### What is needed
State how many lines of the records contain the string "NADPH", and give no other information.

### Input data
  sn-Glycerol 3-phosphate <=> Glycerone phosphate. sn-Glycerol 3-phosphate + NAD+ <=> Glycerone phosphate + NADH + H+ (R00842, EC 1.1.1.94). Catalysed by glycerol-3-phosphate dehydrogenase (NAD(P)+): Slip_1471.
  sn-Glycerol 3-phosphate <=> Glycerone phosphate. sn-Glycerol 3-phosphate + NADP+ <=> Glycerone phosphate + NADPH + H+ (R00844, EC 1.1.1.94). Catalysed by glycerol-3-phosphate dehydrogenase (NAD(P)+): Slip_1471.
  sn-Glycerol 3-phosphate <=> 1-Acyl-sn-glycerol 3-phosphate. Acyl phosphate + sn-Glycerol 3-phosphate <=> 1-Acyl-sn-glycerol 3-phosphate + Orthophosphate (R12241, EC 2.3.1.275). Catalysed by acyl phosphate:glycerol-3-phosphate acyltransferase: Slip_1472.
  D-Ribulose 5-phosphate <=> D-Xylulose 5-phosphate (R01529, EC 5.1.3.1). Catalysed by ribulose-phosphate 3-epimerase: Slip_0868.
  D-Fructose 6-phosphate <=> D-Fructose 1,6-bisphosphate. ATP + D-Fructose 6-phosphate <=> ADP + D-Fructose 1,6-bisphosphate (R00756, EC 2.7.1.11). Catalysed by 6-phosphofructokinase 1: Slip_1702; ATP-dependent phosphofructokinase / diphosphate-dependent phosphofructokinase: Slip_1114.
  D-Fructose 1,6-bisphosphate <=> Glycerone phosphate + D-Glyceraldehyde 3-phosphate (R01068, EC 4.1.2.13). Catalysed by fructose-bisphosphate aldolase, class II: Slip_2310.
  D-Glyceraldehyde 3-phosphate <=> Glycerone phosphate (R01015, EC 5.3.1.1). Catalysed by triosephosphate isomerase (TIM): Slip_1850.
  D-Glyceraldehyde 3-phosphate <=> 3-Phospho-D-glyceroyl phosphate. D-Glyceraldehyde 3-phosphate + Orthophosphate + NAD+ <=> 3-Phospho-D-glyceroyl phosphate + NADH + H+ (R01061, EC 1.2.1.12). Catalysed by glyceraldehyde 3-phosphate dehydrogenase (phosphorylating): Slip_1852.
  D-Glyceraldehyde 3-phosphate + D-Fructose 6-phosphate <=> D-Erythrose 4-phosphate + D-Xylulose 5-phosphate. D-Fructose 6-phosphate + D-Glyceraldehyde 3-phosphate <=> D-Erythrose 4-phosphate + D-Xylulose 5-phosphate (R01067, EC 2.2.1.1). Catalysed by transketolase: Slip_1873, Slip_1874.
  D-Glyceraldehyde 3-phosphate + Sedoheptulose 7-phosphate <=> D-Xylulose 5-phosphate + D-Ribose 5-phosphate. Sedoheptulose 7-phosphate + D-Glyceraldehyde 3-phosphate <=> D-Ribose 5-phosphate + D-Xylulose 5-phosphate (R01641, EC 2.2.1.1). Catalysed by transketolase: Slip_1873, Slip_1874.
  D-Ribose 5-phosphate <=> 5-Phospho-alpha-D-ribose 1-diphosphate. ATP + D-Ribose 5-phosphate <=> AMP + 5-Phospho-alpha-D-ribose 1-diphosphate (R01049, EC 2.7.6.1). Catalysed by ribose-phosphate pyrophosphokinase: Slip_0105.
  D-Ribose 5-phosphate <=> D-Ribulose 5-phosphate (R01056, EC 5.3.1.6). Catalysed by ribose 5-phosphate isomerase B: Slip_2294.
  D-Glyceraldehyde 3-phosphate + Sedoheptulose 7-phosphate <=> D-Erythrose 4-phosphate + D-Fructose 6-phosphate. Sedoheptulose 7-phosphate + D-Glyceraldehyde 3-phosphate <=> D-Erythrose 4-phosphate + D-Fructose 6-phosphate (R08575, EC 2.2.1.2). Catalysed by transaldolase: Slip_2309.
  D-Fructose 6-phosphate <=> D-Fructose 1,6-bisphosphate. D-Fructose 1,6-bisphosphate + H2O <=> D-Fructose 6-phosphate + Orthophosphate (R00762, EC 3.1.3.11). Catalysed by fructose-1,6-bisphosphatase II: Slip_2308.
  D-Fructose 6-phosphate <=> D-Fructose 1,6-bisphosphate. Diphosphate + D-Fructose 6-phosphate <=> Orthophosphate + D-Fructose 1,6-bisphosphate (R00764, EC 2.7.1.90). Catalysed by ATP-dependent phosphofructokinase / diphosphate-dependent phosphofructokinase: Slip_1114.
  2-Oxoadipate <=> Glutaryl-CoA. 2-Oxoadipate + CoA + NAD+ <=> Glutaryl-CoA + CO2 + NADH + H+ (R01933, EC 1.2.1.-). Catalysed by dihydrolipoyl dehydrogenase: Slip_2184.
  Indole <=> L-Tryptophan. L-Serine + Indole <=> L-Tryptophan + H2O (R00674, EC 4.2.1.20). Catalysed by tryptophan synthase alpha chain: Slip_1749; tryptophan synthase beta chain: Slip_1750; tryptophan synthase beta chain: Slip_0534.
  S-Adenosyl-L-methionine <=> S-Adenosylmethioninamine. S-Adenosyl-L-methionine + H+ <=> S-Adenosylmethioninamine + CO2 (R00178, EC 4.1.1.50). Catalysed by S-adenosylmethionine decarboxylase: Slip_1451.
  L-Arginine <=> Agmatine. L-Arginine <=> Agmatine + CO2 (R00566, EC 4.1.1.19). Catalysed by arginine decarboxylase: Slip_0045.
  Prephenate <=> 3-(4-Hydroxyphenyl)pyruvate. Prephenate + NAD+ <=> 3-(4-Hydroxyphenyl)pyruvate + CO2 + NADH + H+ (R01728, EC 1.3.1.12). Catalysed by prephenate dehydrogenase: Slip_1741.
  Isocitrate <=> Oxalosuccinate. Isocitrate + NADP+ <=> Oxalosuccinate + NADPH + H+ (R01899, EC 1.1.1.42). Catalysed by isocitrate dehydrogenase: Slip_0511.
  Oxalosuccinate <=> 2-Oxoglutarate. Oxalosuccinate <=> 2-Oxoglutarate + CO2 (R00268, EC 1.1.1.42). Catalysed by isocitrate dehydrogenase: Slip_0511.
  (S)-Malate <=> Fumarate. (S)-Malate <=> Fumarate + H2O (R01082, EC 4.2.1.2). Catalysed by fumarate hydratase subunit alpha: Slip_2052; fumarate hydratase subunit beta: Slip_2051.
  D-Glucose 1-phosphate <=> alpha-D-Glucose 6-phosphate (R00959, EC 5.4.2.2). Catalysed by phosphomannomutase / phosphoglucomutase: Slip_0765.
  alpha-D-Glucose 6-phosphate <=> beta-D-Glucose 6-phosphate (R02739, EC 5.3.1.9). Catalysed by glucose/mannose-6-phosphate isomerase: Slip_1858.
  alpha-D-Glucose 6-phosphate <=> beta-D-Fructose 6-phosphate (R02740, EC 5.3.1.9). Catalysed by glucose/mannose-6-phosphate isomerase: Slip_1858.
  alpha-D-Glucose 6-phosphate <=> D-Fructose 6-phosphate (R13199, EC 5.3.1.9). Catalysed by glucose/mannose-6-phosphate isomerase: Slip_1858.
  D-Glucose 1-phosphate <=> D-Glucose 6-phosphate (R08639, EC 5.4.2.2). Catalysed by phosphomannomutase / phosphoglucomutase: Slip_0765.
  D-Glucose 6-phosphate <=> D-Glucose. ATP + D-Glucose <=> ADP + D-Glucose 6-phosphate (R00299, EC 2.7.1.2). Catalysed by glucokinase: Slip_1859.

### Answer space
2